As for the assertion that "adversaries of the U.S. having
access to such information could use it... to build competing
systems," I know of no country other than the US which has been
claimed to have any interest in geosynchronous SIGINT satellites
(assuming that it really is Vortex that's involved). Even the
USSR, AFAIK, never developed such a system, though they had (and
the Russians still have) a variety of LEO SIGINT satellites.
Finally, if we look at the information which the DCI says
would potentiate enemy D&D if revealed, we find a peculiar
mixture of the defensible and the implausible: "code names,
budgets, technical specifications, software packages,
subcontractors and vulnerabilities" in the court filing, the
overall NRO budget in the SSCI testimony.

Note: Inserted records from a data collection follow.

Photorespiration (module M00532, partly present):
(1) D-Ribulose 1,5-bisphosphate <=> 2-Phosphoglycolate + 3-Phospho-D-glycerate. Reaction R03140. No gene of this genome is placed on this step.
(2) 2-Phosphoglycolate <=> Glycolate. 2-Phosphoglycolate + H2O <=> Glycolate + Orthophosphate (R01334, EC 3.1.3.18). Catalysed by phosphoglycolate phosphatase: Pgp (102903908).
(3) Glycolate + Oxygen <=> Glyoxylate + Hydrogen peroxide (R00475, EC 1.1.3.15). Catalysed by (S)-2-hydroxy-acid oxidase: Hao1 (102922787), 143273932.
(4) Hydrogen peroxide <=> Oxygen. 2 Hydrogen peroxide <=> Oxygen + 2 H2O (R00009, EC 1.11.1.6). Catalysed by catalase: Cat (102906934).
(5) From the product of step 3: Glyoxylate + L-Glutamate <=> 2-Oxoglutarate + Glycine. Glycine + 2-Oxoglutarate <=> Glyoxylate + L-Glutamate (R00372, EC 2.6.1.44). Catalysed by alanine-glyoxylate transaminase / (R)-3-amino-2-methylpropionate-pyruvate transaminase: Agxt2 (102916878); alanine-glyoxylate transaminase / serine-glyoxylate transaminase / serine-pyruvate transaminase: Agxt (102920970).
* Alternative to step 5: Glyoxylate => Glycine. L-Alanine + Glyoxylate <=> Pyruvate + Glycine (R00369, EC 2.6.1.44). Catalysed by alanine-glyoxylate transaminase / (R)-3-amino-2-methylpropionate-pyruvate transaminase: Agxt2; alanine-glyoxylate transaminase / serine-glyoxylate transaminase / serine-pyruvate transaminase: Agxt.
(6) Glycine <=> L-Serine. 5,10-Methylenetetrahydrofolate + Glycine + H2O <=> Tetrahydrofolate + L-Serine (R00945, EC 2.1.2.1). Catalysed by glycine hydroxymethyltransferase: Shmt1 (102912836), Shmt2 (102920590).
(7) L-Serine + Glyoxylate <=> Hydroxypyruvate + Glycine (R00588, EC 2.6.1.45). Catalysed by alanine-glyoxylate transaminase / serine-glyoxylate transaminase / serine-pyruvate transaminase: Agxt.
(8) Hydroxypyruvate <=> D-Glycerate. D-Glycerate + NAD+ <=> Hydroxypyruvate + NADH + H+ (R01388, EC 1.1.1.81). Catalysed by glyoxylate/hydroxypyruvate reductase: Grhpr (102927143). Alternatively: D-Glycerate + NADP+ <=> Hydroxypyruvate + NADPH + H+ (R01392, EC 1.1.1.79, 1.1.1.81). Catalysed by glyoxylate/hydroxypyruvate reductase: Grhpr.
(9) D-Glycerate <=> 3-Phospho-D-glycerate. Reaction R01514. No gene of this genome is placed on this step.
(10) From the product of step 7: Glycine <=> Ammonia. Glycine + Tetrahydrofolate + NAD+ <=> 5,10-Methylenetetrahydrofolate + Ammonia + CO2 + NADH + H+ (R01221, EC 1.4.1.27). Catalysed by dihydrolipoyl dehydrogenase: Dld (102917577); glycine cleavage system T protein (aminomethyltransferase): Amt (102922051); glycine cleavage system H protein: Gcsh (102921659).

C5 isoprenoid biosynthesis, mevalonate pathway (module M00095, partly present):
(1) Acetyl-CoA <=> Acetoacetyl-CoA. 2 Acetyl-CoA <=> CoA + Acetoacetyl-CoA (R00238, EC 2.3.1.16, 2.3.1.9). Catalysed by acetyl-CoA C-acetyltransferase: Acat1 (102925324); acetyl-CoA acyltransferase 2: Acaa2 (102912094); acetyl-CoA acyltransferase: Hadhb (102910524); acetyl-CoA acyltransferase 1: 102920646.
(2) Acetoacetyl-CoA + Acetyl-CoA <=> (S)-3-Hydroxy-3-methylglutaryl-CoA. (S)-3-Hydroxy-3-methylglutaryl-CoA + CoA <=> Acetyl-CoA + H2O + Acetoacetyl-CoA (R01978, EC 2.3.3.10). Catalysed by hydroxymethylglutaryl-CoA synthase: Hmgcs1 (102911739), Hmgcs2 (102919187).
(3) (S)-3-Hydroxy-3-methylglutaryl-CoA <=> (R)-Mevalonate. (R)-Mevalonate + CoA + 2 NADP+ <=> (S)-3-Hydroxy-3-methylglutaryl-CoA + 2 NADPH + 2 H+ (R02082, EC 1.1.1.34). Catalysed by hydroxymethylglutaryl-CoA reductase (NADPH): Hmgcr (102910586).
(4) (R)-Mevalonate <=> (R)-5-Phosphomevalonate. Reaction R02245. No gene of this genome is placed on this step.
(5) (R)-5-Phosphomevalonate <=> (R)-5-Diphosphomevalonate. ATP + (R)-5-Phosphomevalonate <=> ADP + (R)-5-Diphosphomevalonate (R03245, EC 2.7.4.2). Catalysed by phosphomevalonate kinase: Pmvk (102911373).
(6) (R)-5-Diphosphomevalonate <=> Isopentenyl diphosphate. ATP + (R)-5-Diphosphomevalonate <=> ADP + Orthophosphate + Isopentenyl diphosphate + CO2 (R01121, EC 4.1.1.33). Catalysed by diphosphomevalonate decarboxylase: Mvd (102924788).
(7) Isopentenyl diphosphate <=> Dimethylallyl diphosphate. Reaction R01123. No gene of this genome is placed on this step.
Modules complete in this genome
* beta-Oxidation, acyl-CoA synthesis (M00086)
* Fatty acid biosynthesis, initiation (M00082)
* Fatty acid biosynthesis, elongation (M00083)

Certain technical specifications, vulnerabilities and
system-specific software are, by and large, the kind of things
that it's reasonable to classify (although the above point about
the unwisdom of relying on long-term secrecy applies). On the
other hand, it isn't very clear at all how the opposition would
use knowledge of program ("code") names, budgets and
subcontractors to bring about the grave damage claimed. And the
notion that gross budget figures would give substantial aid and
comfort to the wicked is, to say the least of it, bizarre.
Overall, it appears as if the government has not really come
to grips with the real requirements for and limitations of
classification, but has gone with a "classify everything and
don't ask questions" approach when it comes to spysat programs.
If extreme classification had no downside, this might be
acceptable -- but the recent NRO scandals show that ugly things
grow in the dark, not the least of which is self-deception.